I’ve been shopping digital camcorders for a couple months. I decided to invest in a camcorder because as Maly gets older I find myself shooting a lot more video with the little PowerShot S550. It’s a great little point and shoot camera and captures great video, but I wanted a dedicated camcorder. So I sold some stuff on craigslist and took the money that my in-laws gave me for my iBook and started shopping.
After researching an assortment of makes and models, I decided on the Sony DCR-SR300. This camcorder, as my dad-in-law would say, is a honey of a camera. I ordered it last Saturday and UPS attempted to deliver it on Friday. Nobody was at the house so the camera was delivered to the UPS warehouse on the opposite side of town. I drove an hour and a half round trip to get my camcorder last night. I brought it home, unpacked the camera and all of the accessories, plugged it in and let it charge. Once it was charged I played with it for a while and fell in love with it. It’s the coolest camcorder ever. I messed around with the touchscreen menu, the backlight and the nightvision – all-in-all, it’s an easy to use, full-featured camcorder that I was really, really excited to own.
Until I tried to download the videos I shot to the iMac.
I couldn’t get the iMac to recognize the camera.

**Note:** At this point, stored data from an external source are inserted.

72. TAG lipase (1-16:1, 2-16:1, 3-16:0), lipid particle, EC 3.1.1.-, 3.1.1.3
   triglyceride (1-16:1, 2-16:1, 3-16:0) + H2O -> H+ + palmitate + diglyceride (1-16:1, 2-16:1)  (lipid particle)
   Genes: Hanpo2_16477 or Hanpo2_99867 or Hanpo2_16477
   Note: Included by getModelFromHomology

73. TAG lipase (1-16:1, 2-16:1, 3-16:1), lipid particle, EC 3.1.1.-, 3.1.1.3
   triglyceride (1-16:1, 2-16:1, 3-16:1) + H2O -> H+ + palmitoleate + diglyceride (1-16:1, 2-16:1)  (lipid particle)
   Genes: Hanpo2_16477 or Hanpo2_99867 or Hanpo2_16477
   Note: Included by getModelFromHomology

74. TAG lipase (1-16:1, 2-16:1, 3-18:0), lipid particle, EC 3.1.1.-, 3.1.1.3
   triglyceride (1-16:1, 2-16:1, 3-18:0) + H2O -> H+ + stearate + diglyceride (1-16:1, 2-16:1)  (lipid particle)
   Genes: Hanpo2_16477 or Hanpo2_99867 or Hanpo2_16477
   Note: Included by getModelFromHomology

75. TAG lipase (1-16:1, 2-16:1, 3-18:1), lipid particle, EC 3.1.1.-, 3.1.1.3
   triglyceride (1-16:1, 2-16:1, 3-18:1) + H2O -> H+ + oleate + diglyceride (1-16:1, 2-16:1)  (lipid particle)
   Genes: Hanpo2_16477 or Hanpo2_99867 or Hanpo2_16477
   Note: Included by getModelFromHomology

76. TAG lipase (1-18:0, 2-16:1, 3-16:0), lipid particle, EC 3.1.1.-, 3.1.1.3
   triglyceride (1-18:0, 2-16:1, 3-16:0) + H2O -> H+ + palmitate + diglyceride (1-18:0, 2-16:1)  (lipid particle)
   Genes: Hanpo2_16477 or Hanpo2_99867 or Hanpo2_16477
   Note: Included by getModelFromHomology

77. TAG lipase (1-18:0, 2-16:1, 3-16:1), lipid particle, EC 3.1.1.-, 3.1.1.3
   triglyceride (1-18:0, 2-16:1, 3-16:1) + H2O -> H+ + palmitoleate + diglyceride (1-18:0, 2-16:1)  (lipid particle)
   Genes: Hanpo2_16477 or Hanpo2_99867 or Hanpo2_16477
   Note: Included by getModelFromHomology

78. TAG lipase (1-18:0, 2-16:1, 3-18:0), lipid particle, EC 3.1.1.-, 3.1.1.3
   triglyceride (1-18:0, 2-16:1, 3-18:0) + H2O -> H+ + stearate + diglyceride (1-18:0, 2-16:1)  (lipid particle)
   Genes: Hanpo2_16477 or Hanpo2_99867 or Hanpo2_16477
   Note: Included by getModelFromHomology

79. TAG lipase (1-18:0, 2-16:1, 3-18:1), lipid particle, EC 3.1.1.-, 3.1.1.3
   triglyceride (1-18:0, 2-16:1, 3-18:1) + H2O -> H+ + oleate + diglyceride (1-18:0, 2-16:1)  (lipid particle)
   Genes: Hanpo2_16477 or Hanpo2_99867 or Hanpo2_16477
   Note: Included by getModelFromHomology

80. TAG lipase (1-18:1, 2-16:1, 3-16:0), lipid particle, EC 3.1.1.-, 3.1.1.3
   triglyceride (1-18:1, 2-16:1, 3-16:0) + H2O -> H+ + palmitate + diglyceride (1-18:1, 2-16:1)  (lipid particle)
   Genes: Hanpo2_16477 or Hanpo2_99867 or Hanpo2_16477
   Note: Included by getModelFromHomology

81. TAG lipase (1-18:1, 2-16:1, 3-16:1), lipid particle, EC 3.1.1.-, 3.1.1.3
   triglyceride (1-18:1, 2-16:1, 3-16:1) + H2O -> H+ + palmitoleate + diglyceride (1-18:1, 2-16:1)  (lipid particle)
   Genes: Hanpo2_16477 or Hanpo2_99867 or Hanpo2_16477
   Note: Included by getModelFromHomology

82. TAG lipase (1-18:1, 2-16:1, 3-18:0), lipid particle, EC 3.1.1.-, 3.1.1.3
   triglyceride (1-18:1, 2-16:1, 3-18:0) + H2O -> H+ + stearate + diglyceride (1-18:1, 2-16:1)  (lipid particle)
   Genes: Hanpo2_16477 or Hanpo2_99867 or Hanpo2_16477
   Note: Included by getModelFromHomology

83. TAG lipase (1-18:1, 2-16:1, 3-18:1), lipid particle, EC 3.1.1.-, 3.1.1.3
   triglyceride (1-18:1, 2-16:1, 3-18:1) + H2O -> H+ + oleate + diglyceride (1-18:1, 2-16:1)  (lipid particle)
   Genes: Hanpo2_16477 or Hanpo2_99867 or Hanpo2_16477
   Note: Included by getModelFromHomology

84. TAG lipase (1-16:0, 2-18:1, 3-16:0), lipid particle, EC 3.1.1.-, 3.1.1.3
   triglyceride (1-16:0, 2-18:1, 3-16:0) + H2O -> H+ + palmitate + diglyceride (1-16:0, 2-18:1)  (lipid particle)
   Genes: Hanpo2_16477 or Hanpo2_16495 or Hanpo2_99867
   Note: Included by getModelFromHomology

85. TAG lipase (1-16:0, 2-18:1, 3-16:1), lipid particle, EC 3.1.1.-, 3.1.1.3
   triglyceride (1-16:0, 2-18:1, 3-16:1) + H2O -> H+ + palmitoleate + diglyceride (1-16:0, 2-18:1)  (lipid particle)
   Genes: Hanpo2_16477 or Hanpo2_99867 or Hanpo2_16477
   Note: Included by getModelFromHomology

86. TAG lipase (1-16:0, 2-18:1, 3-18:0), lipid particle, EC 3.1.1.-, 3.1.1.3
   triglyceride (1-16:0, 2-18:1, 3-18:0) + H2O -> H+ + stearate + diglyceride (1-16:0, 2-18:1)  (lipid particle)
   Genes: Hanpo2_16477 or Hanpo2_99867 or Hanpo2_16477
   Note: Included by getModelFromHomology

87. TAG lipase (1-16:0, 2-18:1, 3-18:1), lipid particle, EC 3.1.1.-, 3.1.1.3
   triglyceride (1-16:0, 2-18:1, 3-18:1) + H2O -> H+ + oleate + diglyceride (1-16:0, 2-18:1)  (lipid particle)
   Genes: Hanpo2_16477 or Hanpo2_99867 or Hanpo2_16477
   Note: Included by getModelFromHomology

I employed every trick in my hat and gave up for the evening as it was 1 a.m. at that point.
Verbatim from the owner’s manual:
For Macintosh User
- Turn on the computer
- Place the CD-ROM (supplied) in the disk drive of your computer
- Open the [Handbook] folder in the CD-ROM, double click the [US] folder and then drag-and-drop the “Handbook.pdf” on the computer.
After having the software installed, double-click “Handbook.pdf”, you can view the handbook.
Excellent! And then what?!?!
I woke up this morning and called Sony’s technical support. After explaining my scenario and troubleshooting for 15 minutes, I was told that I would need to pull the video from the camera by opening it as a drive on my desktop (I was under the impression that when I plugged the camera in, iMovie would open and import the videos for me). I was able to navigate the cameras hard drive and copy over the video files. But the videos wouldn’t play. The camera captures MPEG-2 video and QuickTime wouldn’t play my videos. It was then suggested that I download Apple’s QuickTime MPEG-2 Playback Component. I assumed that this would be the fix so I hung up with tech support.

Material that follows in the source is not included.